Vemurafenib is the latest so-called targeted therapy, which inhibits the effects of genetic mutations that spur tumor growth and spread. In particular, the drug counters the effect of a mutation in a gene called B-RAF that was discovered in 2002 to be common in melanomas. (The drug’s name comes from V600E mutation in RAF.)

The drug, which is taken orally twice a day, would be used only by the roughly half of melanoma patients whose tumors have this mutation. The drug significantly shrinks tumors in about half of these patients — or about a quarter of all melanoma patients.

It was developed by Roche and Plexxikon, a biotechnology company in Berkeley, Calif., that was recently acquired by Daiichi Sankyo of Japan. The drug is expected to be approved by the Food and Drug Administration within a few months.

Ipilimumab, the other new drug, releases a brake on the body’s immune system, allowing it to more effectively attack the tumor. Developed by Bristol-Myers Squibb, it was approved in March and is sold under the name Yervoy.
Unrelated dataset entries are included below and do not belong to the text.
One subsystem of GCF_001423465 (apachecolab/GEM-Generation-Pipeline), a genome-scale metabolic model of an organism or community that the file does not name: 17 reactions and 13 genes.
The model file names no subsystems; reactions are grouped by the subsystem or pathway that their identifiers have in BiGG, VMH, KEGG or MetaCyc.

1. Ampicilin  transport out via proton antiport TtgABC system  cytoplasmexternal
   Ampicillin [cytosol] + H+ [periplasm] -> Ampicillin [extracellular space] + H+ [cytosol]
   Genes: (WP_049860586.1 and WP_049860588.1 and WP_056845025.1) or (WP_056845097.1 and WP_056845098.1 and WP_056845099.1)

2. Ampicilin  transport out via proton antiport TtgABC system  periplasmexternal
   Ampicillin [periplasm] + H+ [periplasm] -> Ampicillin [extracellular space] + H+ [cytosol]
   Genes: (WP_049860586.1 and WP_049860588.1 and WP_056845025.1) or (WP_056845097.1 and WP_056845098.1 and WP_056845099.1)

3. Chloramphenicol extrusion
   Chloramphenicol [cytosol] + H+ [periplasm] -> Chloramphenicol [extracellular space] + H+ [cytosol]
   Genes: (WP_049860586.1 and WP_049860588.1 and WP_056845025.1) or (WP_056845097.1 and WP_056845098.1 and WP_056845099.1)

4. Formaldehyde extrusion pump
   Formaldehyde [cytosol] + H+ [periplasm] -> Formaldehyde [extracellular space] + H+ [cytosol]
   Genes: WP_049859919.1 and WP_056842268.1 and WP_056842269.1

5. Formaldehyde extrusion  pp
   Formaldehyde [cytosol] + H+ [periplasm] -> Formaldehyde [periplasm] + H+ [cytosol]
   Genes: WP_056842957.1 or WP_056843645.1

6. Indole 3 acetic acid export  periplasm
   H+ [periplasm] + Indole 3 acetate [cytosol] -> H+ [cytosol] + Indole 3 acetate [periplasm]
   Genes: WP_049860558.1

7. Indole transport out via proton antiport  cytosolexternal
   H+ [periplasm] + Indole [cytosol] -> H+ [cytosol] + Indole [extracellular space]
   Genes: (WP_049860586.1 and WP_049860588.1 and WP_056845025.1) or (WP_056845097.1 and WP_056845098.1 and WP_056845099.1)

8. Indole transport out via proton antiport  periplasmexternal
   H+ [periplasm] + Indole [periplasm] -> H+ [cytosol] + Indole [extracellular space]
   Genes: (WP_049860586.1 and WP_049860588.1 and WP_056845025.1) or (WP_056845097.1 and WP_056845098.1 and WP_056845099.1)

9. M xylene  transport out via proton antiport  cytosolexternal
   H+ [periplasm] + M-Xylene [cytosol] -> H+ [cytosol] + M-Xylene [extracellular space]
   Genes: (WP_049860586.1 and WP_049860588.1 and WP_056845025.1) or (WP_056845097.1 and WP_056845098.1 and WP_056845099.1)

10. M xylene transport out via proton antiport  periplasmexternal
   H+ [periplasm] + M-Xylene [periplasm] -> H+ [cytosol] + M-Xylene [extracellular space]
   Genes: (WP_049860586.1 and WP_049860588.1 and WP_056845025.1) or (WP_056845097.1 and WP_056845098.1 and WP_056845099.1)

11. P xylene  transport out via proton antiport  cytosolexternal
   H+ [periplasm] + P-methyltoluene [cytosol] -> H+ [cytosol] + P-methyltoluene [extracellular space]
   Genes: (WP_049860586.1 and WP_049860588.1 and WP_056845025.1) or (WP_056845097.1 and WP_056845098.1 and WP_056845099.1)

12. P xylene transport out via proton antiport  periplasmexternal
   H+ [periplasm] + P-methyltoluene [periplasm] -> H+ [cytosol] + P-methyltoluene [extracellular space]
   Genes: (WP_049860586.1 and WP_049860588.1 and WP_056845025.1) or (WP_056845097.1 and WP_056845098.1 and WP_056845099.1)

13. Toluene  transport out via proton antiport  cytosolexternal
   H+ [periplasm] + Toluene [cytosol] -> H+ [cytosol] + Toluene [extracellular space]
   Genes: (WP_049860586.1 and WP_049860588.1 and WP_056845025.1) or (WP_056845097.1 and WP_056845098.1 and WP_056845099.1)

14. Toluene  transport out via proton antiport  cytosolperiplasm
   H+ [periplasm] + Toluene [cytosol] -> H+ [cytosol] + Toluene [periplasm]
   Genes: WP_056844318.1

15. Toluene transport out via proton antiport  periplasmexternal
   H+ [periplasm] + Toluene [periplasm] -> H+ [cytosol] + Toluene [extracellular space]
   Genes: (WP_049860586.1 and WP_049860588.1 and WP_056845025.1) or (WP_056845097.1 and WP_056845098.1 and WP_056845099.1)

16. Tetracycline transport via TtgABC  system
   H+ [periplasm] + Tetracycline [cytosol] -> H+ [cytosol] + Tetracycline [extracellular space]
   Genes: (WP_049860586.1 and WP_049860588.1 and WP_056845025.1) or (WP_056845097.1 and WP_056845098.1 and WP_056845099.1)

17. Tetracycline Efflux  MSF
   H+ [periplasm] + Tetracycline [cytosol] -> H+ [cytosol] + Tetracycline [periplasm]
   Genes: WP_056844318.1

Subsystem: Transport, solvent extrusion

A series of articles in The New York Times last year followed the development of vemurafenib, then known as PLX4032, and recounted how some patients close to death seemed to make miraculous recoveries.

The effect, however, typically lasts only about seven months before the cancer starts to grow again, though some patients benefit for more than two years.

S. Taylor Chance, a 67-year-old real estate agent in Rancho Cucamonga, Calif., has been taking vemurafenib in a clinical trial since March 2010. “If it weren’t for the trial I wouldn’t be here,” she said.

It has not been all good. Ms. Chance said the drug caused such extreme pain at one point that “I called in the children and said, ‘I’m done, I can’t do this any more.’ ” But she had her dose reduced and took other medications for the pain.

In the trial, sponsored by Roche and led by Dr. Paul B. Chapman of the Memorial Sloan-Kettering Cancer Center in New York, 38 percent of participants had to stop taking the drug or lower the dose because of side effects, including rash and joint pain. Many patients get minor skin cancers that can be removed by dermatologists.

The trial of ipilimumab, paid for by Bristol-Myers, involved 502 patients with late-stage melanoma.

Last year at this conference, researchers presented results of a trial showing a survival advantage for patients who had undergone a previous treatment. The new trial of this drug, by contrast, involved patients who were getting treated for the first time.

While the extension of median survival of two months, from about 9 months to about 11 months, was less than some experts expected, researchers said the real benefit was that a small number of patients, perhaps 10 to 20 percent, could live a long time.

Because it unleashes the immune system, ipilimumab can have serious side effects. In the latest trial, a big one was liver damage.

A course of treatment of ipilimumab costs $120,000. The price of vemurafenib has not been announced, but is expected to be at least tens of thousands of dollars per year.

Doctors are eager to try the two drugs together. Roche and Bristol-Myers said Thursday that they would conduct such tests.